Automatic are Izzy Glaudini (synths, vocals), Lola Dompé (drums, vocals), and Halle Saxon (bass, vocals). The band first met while immersed in L.A.’s DIY music scene and started jamming together in 2017. Once they started playing out, word quickly spread about their explosive live shows, and they became a mainstay in the L.A. club circuit. After their debut album, Signal, was released on Stones Throw Records in 2019, they began touring internationally and opening for acts such as Bauhaus. In 2022, they shared the stage with Tame Impala, Parquet Courts, and IDLES.
Automatic’s second album, Excess, rides the imaginary edge where the ‘70s underground met the corporate culture of the ‘80s – or, as the band puts it, “That fleeting moment when what was once cool quickly turned and became mainstream, all for the sake of consumerism.” Using this point in time as a lens through which to view the present moment, Excess takes aim at corporate culture and extravagance. Surrealist automatism is a method of art-making in which the artist suppresses conscious control over the making process, allowing the unconscious mind to have great sway.
The overarching themes of alienation and escapism emerged as Automatic put Excess together, taking writing retreats to flesh out the new songs before decamping to the studio for sprint recording sessions with producer Joo Joo Ashworth (Sasami, FROTH).
On “New Beginning,” they reject the false hope of leaving behind a scorched planet and searching for “a better place,” at a moment when the ultra-rich are eyeing manned space travel: “In the service of desire / We will travel far away.” The song and accompanying video imagine the “nihilism and loneliness” of attempting to escape the planet once unchecked consumerism has reached its logical outcome.
Psychoanalyst Sigmund Freud used free association and automatic drawing or writing to explore the unconscious mind of his patients.

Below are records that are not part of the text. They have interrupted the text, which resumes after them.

KBase model GCF_000067165.1: Biotin metabolism
Organism: Sorangium cellulosum So ce56
3 reactions and 3 genes.
The model file names no subsystems; reactions are grouped by the subsystem or pathway that their identifiers have in BiGG, VMH, KEGG or MetaCyc.

1. 6-Carboxyhexanoyl-CoA:L-alanine C-carboxyhexanoyltransferase (decarboxylating), EC 2.3.1.47
   L-Alanine + H+ + Pimeloyl-CoA -> CoA + CO2 + 8-Amino-7-oxononanoate  (cytosol)
   Genes: SCE_RS41800
   KEGG R03210

2. S-Adenosyl-L-methionine:8-amino-7-oxononanoate aminotransferase, EC 2.6.1.62
   S-Adenosyl-L-methionine + 8-Amino-7-oxononanoate <-> 7-8-Diaminononanoate + S-Adenosyl-4-methylthio-2-oxobutanoate  (cytosol)
   Genes: SCE_RS03635
   KEGG R03231

3. 7,8-Diaminononanoate:carbon-dioxide cyclo-ligase, EC 6.3.3.3
   ATP + CO2 + 7-8-Diaminononanoate -> ADP + Phosphate + 3 H+ + Dethiobiotin  (cytosol)
   Genes: SCE_RS41805
   KEGG R03182
- acylglycerone-phosphate + Hydroxy Alkyl Chain -> alkyl-glycerone-3-phosphate + H+ + fatty acid pool in the peroxisome. HMR_7594 (EC 2.5.1.26), encoded by AGPS.
- ATP + glycerone -> ADP + DHAP + H+ in the extracellular. ATP:Glycerone Phosphotransferase (EC 2.7.1.29), encoded by TKFC.
- acetylcholine + H2O -> acetate + choline + H+ in the extracellular. HMR_8421 (EC 3.1.1.7, 3.1.1.8), encoded by BCHE.
- H2O + PC-LD pool -> choline + H+ + phosphatidate-LD-PC pool in the Golgi apparatus. HMR_8523 (EC 3.1.4.4), encoded by PLD1 or PLD3 or PLD2.
- CTP + H+ + phosphatidate-LD-PI pool -> PPi + CDP-diacylglycerol-LD-PI pool in the mitochondria. Phosphatidate Cytidylyltransferase (EC 2.7.7.41), encoded by CDS2 or CDS1.
- 1,2-diacylglycerol-LD-TAG pool + ATP <-> ADP + H+ + phosphatidate-LD-TAG pool in the nucleus. Diacylglycerol Phosphate Kinase (Homo Sapiens) (EC 2.7.1.107), encoded by DGKZ or DGKI.
- PE-LD pool + 3 SAM -> 3 H+ + PC-LD pool + 3 SAH in the endoplasmic reticulum. Phosphatidylethanolamine N-Methyltransferase (EC 2.1.1.17), encoded by PEMT. PMID 9989271.
- H2O + PC-LD pool -> choline + H+ + phosphatidate-LD-PC pool in the endoplasmic reticulum. HMR_8525 (EC 3.1.4.4), encoded by PLD1 or PLD3 or PLD2.
- H+ + PS-LD pool -> CO2 + PE-LD pool in the mitochondria. Phosphatidylserine Decarboxylase (EC 4.1.1.65), encoded by PISD. PMID 15052331, 9370338.
- PE-LD pool + 3 SAM -> 3 H+ + 3 SAH + PC-LD pool in the mitochondria. Phosphatidylethanolamine N-Methyltransferase (EC 2.1.1.17), encoded by PEMT. PMID 9989271.
- H2O + PC-LD pool -> choline + H+ + phosphatidate-LD-PC pool in the mitochondria. Choline Phosphatase (EC 3.1.4.4), encoded by PLD1. PMID 11481335, 8530346.
- alkyl-glycerone-3-phosphate + H+ + NADPH -> NADP+ + 1-Alkyl-Sn-Glycerol 3-Phosphate in the cytosol. Alcohol Dehydrogenase (NADP+) (EC 1.1.1.2), encoded by AKR1A1. PMID 3615425.
- 2-acetyl-1-alkyl-sn-glycero-3-phosphocholine + H2O -> 1-organyl-2-lyso-sn-glycero-3-phosphocholine + acetate + H+ in the cytosol. HMR_7611 (EC 3.1.1.47), encoded by PAFAH1B1 or PAFAH1B3 or PAFAH2 or PAFAH1B2.
- 1-organyl-2-lyso-sn-glycero-3-phosphocholine + acetyl-CoA -> 2-acetyl-1-alkyl-sn-glycero-3-phosphocholine + CoA in the cytosol. HMR_7613 (EC 2.3.1.67), encoded by LPCAT1.
- 2-acetyl-1-alkyl-sn-glycero-3-phosphocholine + H2O -> 1-alkyl-2-lysoglycerol-3-phosphocholine + acetate + H+ in the cytosol. HMR_8518 (EC 3.1.1.47), encoded by PAFAH1B1 or PAFAH1B3 or PAFAH2 or PAFAH1B2.
- 1-alkyl-2-lysoglycerol-3-phosphocholine + acetyl-CoA -> 2-acetyl-1-alkyl-sn-glycero-3-phosphocholine + CoA in the cytosol. HMR_8521, encoded by LPCAT1 or LPCAT4.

Freud’s ideas strongly influenced French poet André Breton, who launched the surrealist movement in 1924 with the publication of the Manifesto of Surrealism. In the manifesto, Breton defined surrealism as Pure psychic automatism, automatic’s overarching themes o falienantion and escapeism emerged as automatic put Excess together; the dictation of thought without all control exercised by reason and outside all moral or aesthetic concerns.
Jackson Pollock’s and others’ abstract expressionism was an essential element in the European movements of art informel and arte nucleare.
While the term automatism is associated explicitly with twentieth-century artists, particularly surrealism, earlier artists such as Alexander Cozens used some elements of chance to create works. In contrast, others reportedly tapped into visionary or trance states.